YOUR TASK - Working from the records below, repeat exactly the lines starting at the line that contains "- EXOC3L1 (exocyst" and ending at the line that contains "- FLT4 (fms", inclusive.

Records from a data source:
Organism: Xenopus tropicalis
Source: Alliance of Genome Resources disease annotations
Evidence codes: IEA electronic annotation

Associated genes (1):
- tcf3 (transcription factor 3): implicated via orthology, IEA based on TCF3 (Hsa)

Disease: agammaglobulinemia 8A
An agammaglobulinemia that has material basis in heterozygous dominant-negative mutation in the TCF3 gene on chromosome 19p13.
Identifier: DOID:0081140
Synonyms: agammaglobulinemia 8A, autosomal dominant; agammaglobulinemia 8, autosomal dominant; agammaglobulinemia, autosomal dominant, due to TCF3 defect; AGM8A
Parent terms: is a autosomal dominant disease; is a Agammaglobulinemia 8
Set: LINC01197
Species: Homo sapiens
Database: Enrichr library lncHUB lncRNA Co-Expression
Set type: genes whose expression correlates most with the named gene across public RNA-seq samples
Resource: https://amp.pharm.mssm.edu/lnchub/

Genes (100):
- ABCC9 (ATP binding cassette subfamily C member 9)
- ADCY4 (adenylate cyclase 4)
- ADGRL4 (adhesion G protein-coupled receptor L4)
- ARHGEF15 (Rho guanine nucleotide exchange factor 15)
- ARHGEF17 (Rho guanine nucleotide exchange factor 17)
- ARL15 (ARF like GTPase 15)
- BCL6B (BCL6B transcription repressor)
- C11orf96 (chromosome 11 open reading frame 96)
- CBX7 (chromobox 7)
- CCL14 (C-C motif chemokine ligand 14)
- CCL15-CCL14 (CCL15-CCL14 readthrough (NMD candidate))
- CCM2L (CCM2 like scaffold protein)
- CD93 (CD93 molecule)
- CDH5 (cadherin 5)
- CLEC14A (C-type lectin domain containing 14A)
- COL4A1 (collagen type IV alpha 1 chain)
- CYYR1 (cysteine and tyrosine rich 1)
- DEPP1 (DEPP autophagy regulator 1)
- DIPK2B (divergent protein kinase domain 2B)
- DIXDC1 (DIX domain containing 1)
- DLL4 (delta like canonical Notch ligand 4)
- DYSF (dysferlin)
- EBF1 (EBF transcription factor 1)
- ECSCR (endothelial cell surface expressed chemotaxis and apoptosis regulator)
- EMCN (endomucin)
- ENG (endoglin)
- ESAM (endothelial cell adhesion molecule)
- EXOC3L1 (exocyst complex component 3 like 1)
- EXOC3L2 (exocyst complex component 3 like 2)
- FAM110D (family with sequence similarity 110 member D)
- FHL5 (four and a half LIM domains 5)
- FILIP1L (filamin A interacting protein 1 like)
- FLT1 (fms related receptor tyrosine kinase 1)
- FLT4 (fms related receptor tyrosine kinase 4)
- FZD4 (frizzled class receptor 4)
- GIMAP1 (GTPase, IMAP family member 1)
- GIMAP1-GIMAP5 (GIMAP1-GIMAP5 readthrough)
- GIMAP4 (GTPase, IMAP family member 4)
- GIMAP5 (GTPase, IMAP family member 5)
- GIMAP6 (GTPase, IMAP family member 6)
- GIMAP7 (GTPase, IMAP family member 7)
- GIMAP8 (GTPase, IMAP family member 8)
- GJA4 (gap junction protein alpha 4)
- GNG11 (G protein subunit gamma 11)
- GPR4 (G protein-coupled receptor 4)
- GUCY1B1 (guanylate cyclase 1 soluble subunit beta 1)
- HEYL (hes related family bHLH transcription factor with YRPW motif like)
- IGFBP7 (insulin like growth factor binding protein 7)
- INSR (insulin receptor)
- ITGA1 (integrin subunit alpha 1)
- JCAD (junctional cadherin 5 associated)
- KANK2 (KN motif and ankyrin repeat domains 2)
- KANK3 (KN motif and ankyrin repeat domains 3)
- KDR (kinase insert domain receptor)
- KLF9 (KLF transcription factor 9)
- LDB2 (LIM domain binding 2)
- LHFPL6 (LHFPL tetraspan subfamily member 6)
- LRRC32 (leucine rich repeat containing 32)
- LRRC70 (leucine rich repeat containing 70)
- MAP3K7CL (MAP3K7 C-terminal like)
- MEF2A (myocyte enhancer factor 2A)
- MEF2C (myocyte enhancer factor 2C)
- MMRN2 (multimerin 2)
- MYCT1 (MYC target 1)
- NGF (nerve growth factor)
- NOTCH4 (notch receptor 4)
- NR2F2 (nuclear receptor subfamily 2 group F member 2)
- NRIP2 (nuclear receptor interacting protein 2)
- NRP1 (neuropilin 1)
- PALM2AKAP2 (PALM2 and AKAP2 fusion)
- PCDH12 (protocadherin 12)
- PDGFD (platelet derived growth factor D)
- PDGFRB (platelet derived growth factor receptor beta)
- PEAR1 (platelet endothelial aggregation receptor 1)
- PECAM1 (platelet and endothelial cell adhesion molecule 1)
- PKD2 (polycystin 2, transient receptor potential cation channel)
- PLN (phospholamban)
- PLVAP (plasmalemma vesicle associated protein)
- PRKG1 (protein kinase cGMP-dependent 1)
- RAMP2 (receptor activity modifying protein 2)
- ROBO4 (roundabout guidance receptor 4)
- S1PR1 (sphingosine-1-phosphate receptor 1)
- SH2D3C (SH2 domain containing 3C)
- SMIM10 (small integral membrane protein 10)
- SNRK (SNF related kinase)
- STARD8 (StAR related lipid transfer domain containing 8)
- SYNPO (synaptopodin)
- TEK (TEK receptor tyrosine kinase)
- TGFBR2 (transforming growth factor beta receptor 2)
- TIE1 (tyrosine kinase with immunoglobulin like and EGF like domains 1)
- TM4SF18 (transmembrane 4 L six family member 18)
- TMEM204 (transmembrane protein 204)
- TMEM47 (transmembrane protein 47)
- TMEM88 (transmembrane protein 88)
- TNFSF12 (TNF superfamily member 12)
- TNS1 (tensin 1)
- TNS2 (tensin 2)
- USHBP1 (USH1 protein network component harmonin binding protein 1)
- VWF (von Willebrand factor)
- ZNF366 (zinc finger protein 366)
# negative regulation of anaphase-promoting complex-dependent catabolic process

Organism: Schizosaccharomyces pombe
Source: Gene Ontology annotations
Aspect: biological process
Evidence codes: IMP mutant phenotype

Any process that stops, prevents or reduces the frequency, rate or extent of anaphase-promoting complex-dependent catabolic process.

Genes annotated directly (1):
- cdc2 (cyclin-dependent protein kinase Cdk1/Cdc2): involved in, IMP PMID:10921876; IMP (happens during mitotic G1 phase) PMID:10921878

Identifier: GO:1905785
Parent terms: is a negative regulation of proteasomal ubiquitin-dependent protein catabolic process; is a regulation of anaphase-promoting complex-dependent catabolic process
Regulates: negatively regulates anaphase-promoting complex-dependent catabolic process
GO term: deoxycytidine catabolic process
Species: Xenopus tropicalis
Database: Gene Ontology annotations
Description: The chemical reactions and pathways resulting in the breakdown of deoxycytidine, 2-deoxyribosylcytosine, one of the four major nucleosides of DNA.
Identifier: GO:0006217
Synonyms: deoxycytidine breakdown; deoxycytidine catabolism; deoxycytidine degradation
Parent terms: is a deoxycytidine metabolic process; is a pyrimidine deoxyribonucleoside catabolic process
Aspect: biological process
Evidence codes: IBA biological aspect of ancestor

Genes annotated directly (1):
- cda (cytidine deaminase): involved in, IBA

EXERCISE RESPONSE -
- EXOC3L1 (exocyst complex component 3 like 1)
- EXOC3L2 (exocyst complex component 3 like 2)
- FAM110D (family with sequence similarity 110 member D)
- FHL5 (four and a half LIM domains 5)
- FILIP1L (filamin A interacting protein 1 like)
- FLT1 (fms related receptor tyrosine kinase 1)
- FLT4 (fms related receptor tyrosine kinase 4)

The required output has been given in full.